Stewart Kennedy

Personal information
- Full name: Stewart Kennedy
- Date of birth: 31 August 1949 (age 76)
- Place of birth: Stirling, Scotland
- Position: Goalkeeper

Youth career
- Linlithgow Rose

Senior career*
- Years: Team / Apps / (Gls)
- 1970–1973: Stenhousemuir / 68 / (0)
- 1973–1980: Rangers / 99 / (0)
- 1980–1991: Forfar Athletic / 281 / (0)
- 1991–1992: St Johnstone / 1 / (0)
- Total:  / 449 / (0)

International career
- 1975: Scotland / 5 / (0)

= Stewart Kennedy =

Scottish footballer

Stewart Kennedy (born 31 August 1949) is a Scottish former professional footballer who played as a goalkeeper for Stenhousemuir, Rangers, Forfar Athletic and St Johnstone.
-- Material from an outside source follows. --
Ouabain effects in cultured human skeletal muscle cells
Ouabain Suppresses IL-6/STAT3 Signaling and Promotes Cytokine Secretion in Cultured Skeletal Muscle Cells. Sergej Pirkmajer, et al. Front Physiol. 2020;11:566584. PMC7544989, F10

Overview of ouabain effects in cultured human skeletal muscle cells. (A) In the first phase (1–6 h), ouabain stimulates proteolysis of NKA and starts to suppress the basal phosphorylation of STAT3 and the HIF-1 pathway. The Akt pathway is activated. (B) In the second phase (6–12 h), ouabain activates the ERK1/2 pathway, possibly via Src-dependent and independent mechanisms, as well as the mTOR pathway. (C) In the third phase (12–24 h), ouabain upregulates expression of NKAα1 (ATP1A1 gene) as well as expression and secretion of IL-6. The IL-6/STAT3 and the HIF-1 pathways are markedly suppressed (Note: Alterations in the [K+]i:[Na+]i ratio are inferred based on the published data. The thickness of lines indicates the intensity of the effects).

Automatic matches of the figure's words to Homo sapiens gene names (unchecked): STAT3, SRC, ATP1A1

Kennedy also played in five full international matches for Scotland, all in 1975.

==Career==
Kennedy joined Dunfermline Athletic as an 18-year-old in 1967 from local junior side Camelon, before returning to junior football in 1969 with Linlithgow Rose. Two years later he returned to the senior game, signing for Stenhousemuir. It was from here, after another two-year stint, he was signed by Rangers for £10,000. He mainly served as back-up for their established goalkeeper Peter McCloy. A number of goalkeepers came and left Rangers during McCloy's long career as number one, but Kennedy was the most successful, amassing 131 appearances and 45 clean sheets.
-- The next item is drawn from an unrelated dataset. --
Pathway figure: Endothelial cell barrier auto-recovery after thrombin challenge
Paper: Injured lung endothelium: mechanisms of self-repair and agonist-assisted recovery (2017 Grover Conference Series). Konstantin G. Birukov, et al. Pulm Circ. 2018 Jan-Mar;8(1):2045893217752660. PMC6022073, Fig. 1

Caption: Mechanism of EC barrier auto-recovery after thrombin challenge. In parallel with rapid activation of the Rho pathway leading to increased EC permeability, thrombin causes activation of Src kinase, which stimulates the Rap1-specific GEF C3G and, via Rap1-Tiam1, turns on the Rac1 signaling. Activation of the Rap1–Rac1 signaling axis downregulates the Rho pathway of barrier disruption and promotes reassembly of AJ complexes and endothelial monolayer barrier restoration.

Standing 6 ft 1 in tall and weighing 11 st 5 lb, he made a major contribution to Rangers 1975 league win, their first in eleven years, playing in every match. From then until 1978 Kennedy and McCloy exchanged the position, both playing regularly. He was capped five times by Scotland in the 1974–75 season, his last appearance coming in a 5–1 defeat to England at Wembley.
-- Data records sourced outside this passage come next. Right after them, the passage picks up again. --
Curated chemical-gene interactions, Comparative Toxicogenomics Database
Organism: Homo sapiens

Interactions in context:
- the compound inhibits the reaction [Cadmium results in increased expression of and results in increased activity of CTNNB1 protein] (PMID 22884995)
- the compound inhibits the reaction [2-tert-butylhydroquinone results in increased expression of CYP1A1 mRNA] (PMID 25174530)
- the compound inhibits the reaction [MACC1 protein results in increased expression of S100A4 protein] (PMID 36008464)

Effects on cell and tissue processes:
- the compound promotes the reaction [Temozolomide results in increased apoptotic process], in Brain, Cell Line, Tumor (PMID 31758290)
- the compound inhibits the reaction [Cadmium results in increased cell migration], in Bronchi, Epithelial Cells, Cell Line (PMID 22884995)
- the compound promotes the reaction [Temozolomide results in decreased cellular metabolic process], in Brain, Cell Line, Tumor (PMID 31758290)

Compound: FH535 (MeSH C575430)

Kennedy received two league championship winner's medals, in 1975 and 1978, and two for the League Cup, in 1976 and 1978. He left Ibrox in 1980, moving to Forfar on a free transfer. He continued playing there until the age of 40, and had a testimonial match against Rangers in 1985. He then came out of retirement to play one match for St Johnstone in the 1991–92 season, when the club suffered an injury crisis.